### PROVIDED DATA ###

Thiomalates
Homo sapiens, Comparative Toxicogenomics Database, MeSH D013870

Thiomalates results in decreased activity of protein:
- GPX1 (PMID 21355852)

Thiomalates results in increased expression of protein:
- GPX1 (PMID 21355852)

Interactions in context:
- [Peptidoglycan co-treated with Lipopolysaccharides] promotes the reaction [Thiomalates results in increased expression of GPX1 protein] (PMID 21355852)
- Thiomalates promotes the reaction [[Lipopolysaccharides co-treated with Peptidoglycan] results in increased expression of GPX1 protein] (PMID 21355852)
- [[Lipopolysaccharides co-treated with Peptidoglycan] co-treated with Thiomalates] results in increased expression of PRDX3 protein (PMID 21355852)
- Thiomalates promotes the reaction [[Lipopolysaccharides co-treated with Peptidoglycan] results in increased expression of TXN2 protein] (PMID 21355852)
Organism: Homo sapiens

Regulation collected from pathway and interaction resources:
- RARA (Retinoic acid receptor alpha) acts on [this gene product] [SPIKE; PMID 16081280]
- Signalling regulators without a cited paper, each activates [this gene product]: PHOX2B, SMAD1, SMAD4, SMAD5, SMAD9 [Wang]
- PHOX2B (Paired mesoderm homeobox protein 2B) induces transcription of [this gene product] [ExTRI, GEREDB, PAZAR, TRRUST, DoRothEA confidence D; PMID 16402914, 17505528, 20044949]
- AR (Androgen receptor) regulates transcription of [this gene product] [HTRIdb; PMID 20610535]
- PHOX2A (Paired mesoderm homeobox protein 2A) induces transcription of [this gene product] [GEREDB, TRRUST, DoRothEA confidence D; PMID 20044949]

Intercellular roles and location: intracellular

Target: TLX2
Identifier: O43763
Protein name: T-cell leukemia homeobox protein 2
- Pseudomonas fluorescens (strain SBW25): PFLU_4621 (C3K116)
- Pseudomonas putida (strain ATCC 47054 / DSM 6125 / CFBP 8728 / NCIMB 11950 / KT2440): PP_2081 (Q88L54)
- Pseudomonas putida (strain ATCC 700007 / DSM 6899 / JCM 31910 / BCRC 17059 / LMG 24140 / F1): Pput_3659 (A5W6M3)
- Pseudomonas putida (strain GB-1): PputGB1_1592 (B0KG76)
- Pseudomonas putida (strain W619): PputW619_1599 (B1J593)
- Pseudomonas savastanoi pv. phaseolicola (strain 1448A / Race 6) (Pseudomonas syringae pv. phaseolicola (strain 1448A / Race 6)): PSPPH_2060 (Q48JZ6)
- Pseudomonas syringae pv. syringae (strain B728a): Psyr_2089 (Q4ZUP0)
- Pseudomonas syringae pv. tomato (strain ATCC BAA-871 / DC3000): PSPTO_2291 (Q883Q9)
- Psychrobacter arcticus (strain DSM 17307 / VKM B-2377 / 273-4): Psyc_1334 (Q4FS24)
- Psychrobacter cryohalolentis (strain ATCC BAA-1226 / DSM 17306 / VKM B-2378 / K5): Pcryo_1035 (Q1QBY7)
- Ralstonia nicotianae (strain ATCC BAA-1114 / GMI1000) (Ralstonia solanacearum): RSc1420 (Q8XZH5)
- Salmonella agona (strain SL483): ppsR (B5F7E7)
- Salmonella choleraesuis (strain SC-B67): ppsR (Q57PT8)
- Salmonella dublin (strain CT_02021853): ppsR (B5FJ93)
- Salmonella enteritidis PT4 (strain P125109): ppsR (B5QVV3)
- Salmonella gallinarum (strain 287/91 / NCTC 13346): ppsR (B5RAV8)
- Salmonella heidelberg (strain SL476): ppsR (B4TGI5)
- Salmonella newport (strain SL254): ppsR (B4T4P3)
- Salmonella paratyphi A (strain AKU_12601): ppsR (B5BA27)
- Salmonella paratyphi A (strain ATCC 9150 / SARB42): ppsR (Q5PH77)
- Salmonella paratyphi B (strain ATCC BAA-1250 / SPB7): ppsR (A9N171)
- Salmonella paratyphi C (strain RKS4594): ppsR (C0Q632)
- Salmonella schwarzengrund (strain CVM19633): ppsR (B4TUG5)
- Salmonella typhi: ppsR (P67198)
- Salmonella typhimurium (strain LT2 / SGSC1412 / ATCC 700720): ppsR (P67197)
- Shewanella amazonensis (strain ATCC BAA-1098 / SB2B): Sama_2073 (A1S7C2)
- Shewanella baltica (strain OS155 / ATCC BAA-1091): Sbal_2489 (A3D5G9)
- Shewanella baltica (strain OS185): Shew185_2482 (A6WP80)
- Shewanella baltica (strain OS195): Sbal195_2602 (A9L4I0)
- Shewanella baltica (strain OS223): Sbal223_1862 (B8E794)
- Shewanella denitrificans (strain OS217 / ATCC BAA-1090 / DSM 15013): Sden_2010 (Q12MN3)
- Shewanella frigidimarina (strain NCIMB 400): Sfri_2298 (Q081C1)
- Shewanella halifaxensis (strain HAW-EB4): Shal_1704 (B0TPZ1)
- Shewanella loihica (strain ATCC BAA-1088 / PV-4): Shew_1548 (A3QD67)
- Shewanella oneidensis (strain ATCC 700550 / JCM 31522 / CIP 106686 / LMG 19005 / NCIMB 14063 / MR-1): SO_2645 (Q8EDU8)
- Shewanella pealeana (strain ATCC 700345 / ANG-SQ1): Spea_2550 (A8H5N3)
MNXR166166: mRNA(cytosine(6666)) deaminase

Reaction: cytidine(6666) in apoB mRNA + H2O = uridine(6666) in apoB mRNA + NH4(+)
Not balanced or not checked.
Compounds:
- cytidine(6666) in apoB mRNA (MNXM1090777; rheaG:13888)
- H2O (WATER; mnx:WATER), H2O, charge 0, SMILES [H]O[H]
- uridine(6666) in apoB mRNA (MNXM1090778; rheaG:13889)
- NH4(+) (MNXM729302; chebi:28938), H4N, charge 1, SMILES [H][N+]([H])([H])[H]
EC numbers: 3.5.4.36 (mRNA(cytosine(6666)) deaminase)

The same reaction in each source database:
- Rhea 21772: cytidine(6666) in apoB mRNA + H2O + H(+) = uridine(6666) in apoB mRNA + NH4(+)
[5-(aminomethyl)furan-3-yl]methyl phosphate kinase
EC 2.7.4.31
Class: Transferases > Transferring phosphorus-containing groups > Phosphotransferases with a phosphate group as acceptor
Systematic name: ATP:[5-(aminomethyl)furan-3-yl]methyl-phosphate phosphotransferase
Also called: MfnE

## Reaction
* ATP + [5-(aminomethyl)furan-3-yl]methyl phosphate = ADP + [5-(aminomethyl)furan-3-yl]methyl diphosphate

## Reactions in KEGG
* [5-(Aminomethyl)furan-3-yl]methyl phosphate + ATP <=> [5-(Aminomethyl)furan-3-yl]methyl diphosphate + ADP (R11039)

## Substrates
* ATP; [5-(aminomethyl)furan-3-yl]methyl phosphate

## Products
* ADP; [5-(aminomethyl)furan-3-yl]methyl diphosphate

## Pathways
* Methane metabolism (map00680)
* Metabolic pathways (map01100)

## Comment
* Requires Mg2+. The enzyme, isolated from the archaeon Methanocaldococcus jannaschii, participates in the biosynthesis of the methanofuran cofactor.

## Orthologs
* 5-(aminomethyl)-3-furanmethanol phosphate kinase (mfnE, K07144)

## History
* EC 2.7.4.31 created 2015

## References
* Wang Y et al. Identification of the Final Two Genes Functioning in Methanofuran Biosynthesis in Methanocaldococcus jannaschii. J Bacteriol 197:2850-8 (2015) PMID:26100040
11-hydroxy-5,8,12,14-eicosatetraenoic acid
Homo sapiens, Comparative Toxicogenomics Database, MeSH C027356

Interactions in context:
- Phenylacetates inhibits the reaction [[HPGD protein results in increased metabolism of 11-hydroxy-5,8,12,14-eicosatetraenoic acid] which results in increased chemical synthesis of 11-oxoeicosatetraenoic acid] (PMID 21916491)
- [Phenylacetates results in decreased activity of HPGD protein] which results in increased abundance of 11-hydroxy-5,8,12,14-eicosatetraenoic acid (PMID 21916491)
Causal activity model. Organism: Danio rerio.

1. activity of popdc3 [mutant phenotype: PMID 40237439]
   is causally upstream of or within skeletal muscle atrophy [mutant phenotype: PMID 40237439]

Gene products: popdc3

Model: Skeletal muscle atrophy regulation enabled by popdc3 Drer
Reaction catalysed:
- butan-1-ol + 2 Fe(III)-[cytochrome c] = butanal + 2 Fe(II)-[cytochrome c] + 2 H(+)
Rhea reactions: butan-1-ol + 2 Fe(III)-[cytochrome c] = butanal + 2 Fe(II)-[cytochrome c] + 2 H(+) (RHEA:43432)
Cofactors recorded on its proteins: pyrroloquinoline quinone (1), Ca(2+) (1), heme c (1)

Swiss-Prot proteins (1 in 1 organisms):
- Thauera butanivorans (strain ATCC 43655 / DSM 2080 / JCM 20651 / CCUG 51053 / NBRC 103042 / IAM 12574 / Bu B1211) (Pseudomonas butanovora): bdh (Q9AF95)

This is EC 1.1.2.9, 1-butanol dehydrogenase (cytochrome c).
Other names: BDH
Class: Oxidoreductases (EC 1.-.-.-) > Acting on the CH-OH group of donors (EC 1.1.-.-) > With a cytochrome as acceptor (EC 1.1.2.-)
Comments:
- This periplasmic quinoprotein alcohol dehydrogenase, characterized from the bacterium Thauera butanivorans, is involved in butane degradation.
- It contains both pyrroloquinoline quinone (PQQ) and heme c cofactors. cf. EC 1.1.5.11.
- IRS1: levels 0-1. IRS1   S6K [1,max] ; negative "The PTEN-PI3K pathway: of feedbacks and cross-talks" PMID : 18794886  Insuline [1,max] ; positive Fact : IRS1 is activated by binding of insuline to its receptor "RAS Interaction with PI3K: More Than Just Another Effector Pathway" PMID : 21779497
- PTEN: levels 0-1. PTEN  ROCK [1,max] ; positive NEDD4-1 [1,max] ; negative "The PTEN–PI3K pathway of feedbacks and cross-talks" PMID : 18794886  p53_nuc [1,max] ; positive Fact : PTEN transcription upregulated by p53 "Regulation of autophagy by stress-responsive transcription factors" PMID : 23726895
- Autophago_synthesis: symbol Atphgo_form; levels 0-1. PI3P [1,max] ; positive "The Beclin 1-VPS34 complex--at the crossroads of autophagy and beyond" PMID : 20356743 LC3-II [1,max] ; positive "Dynamics and diversity in autophagy mechanisms: lessons from yeast" PMID : 19491929
- Autophagosome_maturation: symbol Atphgo_mat; levels 0-1. Rubicon [1,max] ; negative Rab7 [1,max] ; positive "The Beclin 1-VPS34 complex--at the crossroads of autophagy and beyond" PMID : 20356743
- Rheb: symbol RHEB; levels 0-1. RHEB   Akt [1,max] ; negative TSC2_C [1,max] ; negative "The PTEN-PI3K pathway: of feedbacks and cross-talks" PMID : 18794886
- FKBP38: symbol FKBP8; levels 0-1. FKBP8   Rheb [1,max] ; negative "The PTEN-PI3K pathway: of feedbacks and cross-talks" PMID : 18794886
- PP2A: symbol PPP2R; levels 0-1. PPP2R*  FOXO [1,max] ; positive Fact : direct inhibition by FOXO members "The PTEN–PI3K pathway of feedbacks and cross-talks" PMID : 18794886
- PDGFRA_and_B: symbol PDGFRA; levels 0-1. PDGFRA; PDGFRB   mTor_C [1,max] ; negative Fact: Transcriptionnal regulation "The PTEN–PI3K pathway of feedbacks and cross-talks" PMID : 18794886
- eIF4E: symbol EIF4E; levels 0-1. EIF4E   4EBP1 [1,max] ; negative "The PTEN–PI3K pathway of feedbacks and cross-talks" PMID : 18794886
- RhoA: symbol RHOA; levels 0-1. RHOA   PI3K_C1 [1,max] ; negative "The PTEN–PI3K pathway of feedbacks and cross-talks" PMID : 18794886
- ROCK: levels 0-1. ROCK*  RhoA [1,max] ; positive "The PTEN–PI3K pathway of feedbacks and cross-talks" PMID : 18794886
- NEDD4-1: symbol NEDD4; levels 0-1. NEDD4   PI3K_C1 [1,max] ; positive "The PTEN–PI3K pathway of feedbacks and cross-talks" PMID : 18794886
- 4E-BP1: symbol EIF4EBP1; levels 0-1. EIF4EBP1  mTor_C1 [1,max] ; positive "The PTEN–PI3K pathway of feedbacks and cross-talks" PMID : 18794886
- TRAF6: levels 0-1. TRAF6   AMBRA1 [1,max] ; positive Fact : AMBRA1 (when in complexe with Ulk1) interact with TRAF6, allowing Ulk1 ubiquitinilation on Lys 63 by TRAF6.  Organism : HEK293; MEF Confidence : 8/10 "mTOR inhibits autophagy by controlling ULK1 ubiquitylation, self-association and function through AMBRA1 and TRAF6" PMID : 23524951 "mTOR, AMBRA1, and autophagy : An intricate relationship" PMID : 23907135  A20 [1,max] ; negative Fact : A20 deubiquitinilated TRAF6, hence inhibiting it. Organism : HEK293; RAW 264.7 Confidence : 8/10 "TRAF6 and A20 regulate lysine 63-linked ubiquitination of Beclin-1 to con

###

YOUR TASK: What is needed is every line from the data above that includes the string "butanal", copied out.

RESPONSE:
- butan-1-ol + 2 Fe(III)-[cytochrome c] = butanal + 2 Fe(II)-[cytochrome c] + 2 H(+)
Rhea reactions: butan-1-ol + 2 Fe(III)-[cytochrome c] = butanal + 2 Fe(II)-[cytochrome c] + 2 H(+) (RHEA:43432)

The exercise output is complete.